Em uma manobra estratégica que reconfigura o comércio global de café, a China autorizou 183 empresas brasileiras a exportar café torrado e moído para seu território. A decisão ocorre semanas após os Estados Unidos imporem tarifas de 50% sobre o café brasileiro, marcando uma diversificação geopolítica do maior produtor mundial de café.

O Ministério da Agricultura brasileiro confirmou que a abertura foi resultado de seis anos de negociações técnicas com autoridades sanitárias chinesas. Com a medida, o Brasil passa a contar com 452 estabelecimentos habilitados para exportar à China, incluindo 32 novos armazéns e 151 renovações recentes.

Esta expansão ocorre em um momento crítico: desde 1º de agosto de 2025, o café solúvel brasileiro enfrenta tarifas de 25,54% nos EUA, enquanto o café verde sofre sobretaxa de 50% – decisão que a National Coffee Association norte-americana pressiona para rever.

O posicionamento brasileiro reflete uma dupla estratégia:

  • Diversificação comercial imediata: Redução da dependência do mercado norte-americano, que em 2024 importou 8 milhões de sacas brasileiras
  • Fortalecimento de alianças do Sul Global: Alinhamento com a declaração do BRICS que critica "medidas protecionistas" e defende sistema comercial inclusivo.

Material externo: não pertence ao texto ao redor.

## Further reactions
  Adenine => Hypoxanthine. Adenine + H2O <=> Hypoxanthine + Ammonia (R01244, EC 3.5.4.2). Catalysed by adenine deaminase: E5F05_08080.
  Hypoxanthine => IMP. IMP + Diphosphate <=> Hypoxanthine + 5-Phospho-alpha-D-ribose 1-diphosphate (R01132, EC 2.4.2.8). Catalysed by hypoxanthine phosphoribosyltransferase: hpt (E5F05_09555).
  dGTP => Deoxyguanosine. dGTP + H2O <=> Deoxyguanosine + Triphosphate (R01856, EC 3.1.5.1). Catalysed by dGTPase: E5F05_17475.
  dGMP => Deoxyguanosine. dGMP + H2O <=> Deoxyguanosine + Orthophosphate (R01968, EC 3.1.3.5). Catalysed by 5'-nucleotidase: E5F05_00210, E5F05_05180; 5'/3'-nucleotidase: surE; 5'-nucleotidase / UDP-sugar diphosphatase: E5F05_03390.
  Deoxyguanosine <=> Guanine. Deoxyguanosine + Orthophosphate <=> Guanine + 2-Deoxy-D-ribose 1-phosphate (R01969, EC 2.4.2.1). Catalysed by purine-nucleoside phosphorylase: E5F05_09495, deoD.
  Guanine => GMP. GMP + Diphosphate <=> Guanine + 5-Phospho-alpha-D-ribose 1-diphosphate (R01229, EC 2.4.2.22, 2.4.2.8). Catalysed by hypoxanthine phosphoribosyltransferase: hpt; xanthine phosphoribosyltransferase: xpt (E5F05_16870).
  dGMP <=> dGDP. ATP + dGMP <=> ADP + dGDP (R02090, EC 2.7.4.8). Catalysed by guanylate kinase: E5F05_20855.
  Uracil => UMP. UMP + Diphosphate <=> Uracil + 5-Phospho-alpha-D-ribose 1-diphosphate (R00966, EC 2.4.2.9). Catalysed by uracil phosphoribosyltransferase: upp (E5F05_11685); pyrimidine operon attenuation protein / uracil phosphoribosyltransferase: pyrR (E5F05_16800).
  UMP => Uridine. UMP + H2O <=> Uridine + Orthophosphate (R00963, EC 3.1.3.5, 3.1.3.-). Catalysed by 5'-nucleotidase: E5F05_00210, E5F05_05180; 5'/3'-nucleotidase: surE; pyrimidine 5'-nucleotidase: E5F05_13885; 5'-nucleotidase / UDP-sugar diphosphatase: E5F05_03390.
  Uridine => UMP. ATP + Uridine <=> ADP + UMP (R00964, EC 2.7.1.48). Catalysed by uridine kinase: E5F05_14760, E5F05_19705.
  Uridine => UMP. GTP + Uridine <=> GDP + UMP (R00968, EC 2.7.1.48). Catalysed by uridine kinase: E5F05_14760, E5F05_19705.
  Uridine <=> Uracil. Uridine + Orthophosphate <=> Uracil + alpha-D-Ribose 1-phosphate (R01876, EC 2.4.2.2). Catalysed by pyrimidine-nucleoside phosphorylase: E5F05_19360.
  CMP => Cytidine. CMP + H2O <=> Cytidine + Orthophosphate (R00511, EC 3.1.3.5, 3.1.3.-). Catalysed by 5'-nucleotidase: E5F05_00210, E5F05_05180; 5'/3'-nucleotidase: surE; pyrimidine 5'-nucleotidase: E5F05_13885; 5'-nucleotidase / UDP-sugar diphosphatase: E5F05_03390.
  Cytidine => CMP. ATP + Cytidine <=> ADP + CMP (R00513, EC 2.7.1.48). Catalysed by uridine kinase: E5F05_14760, E5F05_19705.
  CMP <=> CDP. ATP + CMP <=> ADP + CDP (R00512, EC 2.7.4.25). Catalysed by CMP/dCMP kinase: cmk (E5F05_06975).
  Cytidine => CMP. GTP + Cytidine <=> GDP + CMP (R00517, EC 2.7.1.48). Catalysed by uridine kinase: E5F05_14760, E5F05_19705.
  Cytidine => Uridine. Cytidine + H2O <=> Uridine + Ammonia (R01878, EC 3.5.4.5). Catalysed by cytidine deaminase: cdd (E5F05_12395).
  Cytidine <=> Cytosine. Cytidine + Orthophosphate <=> Cytosine + alpha-D-Ribose 1-phosphate (R02296, EC 2.4.2.2). Catalysed by pyrimidine-nucleoside phosphorylase: E5F05_19360.
  dCTP => dCMP. dCTP + H2O <=> dCMP + Diphosphate (R01668, EC 3.6.1.65). Catalysed by (d)CTP diphosphatase: E5F05_20255.
  dUMP => dUDP. ATP + dUMP <=> ADP + dUDP (R02098, EC 2.7.4.9). Catalysed by dTMP kinase: tmk.
  dUMP => Deoxyuridine. dUMP + H2O <=> Deoxyuridine + Orthophosphate (R02102, EC 3.1.3.5, 3.1.3.-). Catalysed by 5'-nucleotidase: E5F05_00210, E5F05_05180; 5'/3'-nucleotidase: surE; pyrimidine 5'-nucleotidase: E5F05_13885; 5'-nucleotidase / UDP-sugar diphosphatase: E5F05_03390.
  Deoxyuridine => dUMP. ATP + Deoxyuridine <=> ADP + dUMP (R02099, EC 2.7.1.21). Catalysed by thymidine kinase: E5F05_10450.
  dCMP => Deoxycytidine. dCMP + H2O <=> Deoxycytidine + Orthophosphate (R01664, EC 3.1.3.5, 3.1.3.-). Catalysed by 5'-nucleotidase: E5F05_00210, E5F05_05180; 5'/3'-nucleotidase: surE; pyrimidine 5'-nucleotidase: E5F05_13885; 5'-nucleotidase / UDP-sugar diphosphatase: E5F05_03390.
  dCMP <=> dCDP. ATP + dCMP <=> ADP + dCDP (R01665, EC 2.7.4.25). Catalysed by CMP/dCMP kinase: cmk.
  Deoxycytidine => Deoxyuridine. Deoxycytidine + H2O <=> Deoxyuridine + Ammonia (R02485, EC 3.5.4.5). Catalysed by cytidine deaminase: cdd.
  dCTP => dUTP. dCTP + H2O <=> dUTP + Ammonia (R02325, EC 3.5.4.13). Catalysed by dCTP deaminase: E5F05_17930.
  dTMP => Thymidine. dTMP + H2O <=> Thymidine + Orthophosphate (R01569, EC 3.1.3.5, 3.1.3.-). Catalysed by 5'-nucleotidase: E5F05_00210, E5F05_05180; 5'/3'-nucleotidase: surE; pyrimidine 5'-nucleotidase: E5F05_13885; 5'-nucleotidase / UDP-sugar diphosphatase: E5F05_03390.
  Thymidine => dTMP. ATP + Thymidine <=> ADP + dTMP (R01567, EC 2.7.1.21). Catalysed by thymidine kinase: E5F05_10450.
  Thymidine <=> Thymine. Thymidine + Orthophosphate <=> Thymine + 2-Deoxy-D-ribose 1-phosphate (R01570, EC 2.4.2.2). Catalysed by pyrimidine-nucleoside phosphorylase: E5F05_19360.
  dTTP => dTMP. dTTP + H2O <=> dTMP + Diphosphate (R11323, EC 3.6.1.-). Catalysed by nucleoside triphosphate pyrophosphatase: maf (E5F05_12440).
  Adenosine <=> Adenine. Adenosine + Orthophosphate <=> Adenine + alpha-D-Ribose 1-phosphate (R01561, EC 2.4.2.1). Catalysed by purine-nucleoside phosphorylase: E5F05_09495, deoD; purine-nucleoside/S-methyl-5'-thioadenosine phosphorylase / adenosine deaminase: pgeF.
  Xanthine => Xanthosine 5'-phosphate. Xanthosine 5'-phosphate + Diphosphate <=> Xanthine + 5-Phospho-alpha-D-ribose 1-diphosphate (R02142, EC 2.4.2.22, 2.4.2.8). Catalysed by hypoxanthine phosphoribosyltransferase: hpt; xanthine phosphoribosyltransferase: xpt.
  Xanthosine 5'-phosphate => Xanthosine. Xanthosine 5'-phosphate + H2O <=> Xanthosine + Orthophosphate (R02719, EC 3.1.3.5). Catalysed by 5'-nucleotidase: E5F05_00210, E5F05_05180; 5'/3'-nucleotidase: surE; 5'-nucleotidase / UDP-sugar diphosphatase: E5F05_03390.
  Xanthosine <=> Xanthine. Xanthosine + Orthophosphate <=> Xanthine + alpha-D-Ribose 1-phosphate (R02297, EC 2.4.2.1). Catalysed by purine-nucleoside phosphorylase: E5F05_09495, deoD.
  UTP => UMP. UTP + H2O <=> UMP + Diphosphate (R00662, EC 3.6.1.-). Catalysed by nucleoside triphosphate pyrophosphatase: maf.
  CTP => CMP. CTP + H2O <=> CMP + Diphosphate (R00515, EC 3.6.1.65, 3.6.1.-). Catalysed by nucleoside triphosphate pyrophosphatase: maf; (d)CTP diphosphatase: E5F05_20255.
  XTP => Xanthosine 5'-phosphate. XTP + H2O <=> Xanthosine 5'-phosphate + Diphosphate (R02720, EC 3.6.1.66). Catalysed by XTP/dITP diphosphohydrolase: rdgB (E5F05_07040).
  dIDP <=> dITP. ATP + dIDP <=> ADP + dITP (R03530, EC 2.7.4.6). Catalysed by nucleoside-diphosphate kinase: E5F05_09635.
  dITP => 2'-Deoxyinosine 5'-phosphate. dITP + H2O <=> 2'-Deoxyinosine 5'-phosphate + Diphosphate (R03531, EC 3.6.1.66). Catalysed by XTP/dITP diphosphohydrolase: rdgB.
  2'-Deoxyinosine 5'-phosphate => Deoxyinosine. 2'-Deoxyinosine 5'-phosphate + H2O <=> Deoxyinosine + Orthophosphate (R12958, EC 3.1.3.5). Catalysed by 5'-nucleotidase: E5F05_00210, E5F05_05180; 5'/3'-nucleotidase: surE; 5'-nucleotidase / UDP-sugar diphosphatase: E5F05_03390.
  Deoxyinosine <=> Hypoxanthine. Deoxyinosine + Orthophosphate <=> Hypoxanthine + 2-Deoxy-D-ribose 1-phosphate (R02748, EC 2.4.2.1). Catalysed by purine-nucleoside phosphorylase: E5F05_09495, deoD.
  XTP => XDP. XTP + H2O <=> XDP + Orthophosphate (R12589, EC 3.6.1.73). Catalysed by inosine/xanthosine triphosphatase: yjjX (E5F05_13150).
  ITP => IDP. ITP + H2O <=> IDP + Orthophosphate (R00719, EC 3.6.1.73). Catalysed by inosine/xanthosine triphosphatase: yjjX.
  IDP <=> ITP. ATP + IDP <=> ADP + ITP (R00722, EC 2.7.4.6). Catalysed by nucleoside-diphosphate kinase: E5F05_09635.
  dAMP <=> dADP. ATP + dAMP <=> ADP + dADP (R01547, EC 2.7.4.3). Catalysed by adenylate kinase: E5F05_17740.
  dAMP => Deoxyadenosine. dAMP + H2O <=> Deoxyadenosine + Orthophosphate (R02088, EC 3.1.3.5). Catalysed by 5'-nucleotidase: E5F05_00210, E5F05_05180; 5'/3'-nucleotidase: surE; 5'-nucleotidase / UDP-sugar diphosphatase: E5F05_03390.
  Deoxyadenosine <=> Adenine. Deoxyadenosine + Orthophosphate <=> Adenine + 2-Deoxy-D-ribose 1-phosphate (R02557, EC 2.4.2.1). Catalysed by purine-nucleoside phosphorylase: E5F05_09495, deoD.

Embora o consumo chinês de café tenha saltado de 300 mil para 5,8 milhões de sacas anuais desde 2009, o país ocupa apenas a 14ª posição entre os compradores do café brasileiro. Em 2024, as exportações para a China caíram para 988 mil sacas – queda atribuída à desaceleração do mercado.

Especialistas destacam os desafios:

  • A China prioriza cafés especiais e de maior valor agregado, exigindo adaptação produtiva
  • O mercado norte-americano segue "insubstituível" pelo volume, conforme reconhece o Conselho de Exportadores de Café do Brasil (Cecafé)

Paralelamente, o Brasil intensifica sua atuação no BRICS, bloco que em sua XVII Cúpula no Rio de Janeiro emitiu declarações críticas ao sistema financeiro internacional. Os ministros de finanças do grupo comprometeram-se a:

  1. Reformar instituições como FMI e Banco Mundial para maior representatividade dos emergentes
  2. Criar mecanismos financeiros alternativos (títulos verdes, moedas locais) para reduzir dependência do dólar
  3. Combater "fluxos financeiros ilícitos" e medidas unilaterais que distorcem o comércio

Para Guilherme Morya, diretor do Cecafé, "a China é um mercado gigantesco e que vem crescendo em consumo per capita", enquanto Marcos Matos, também do Cecafé, ressalta: "Assim como o Brasil é insubstituível para os EUA, os EUA são insubstituíveis para o Brasil".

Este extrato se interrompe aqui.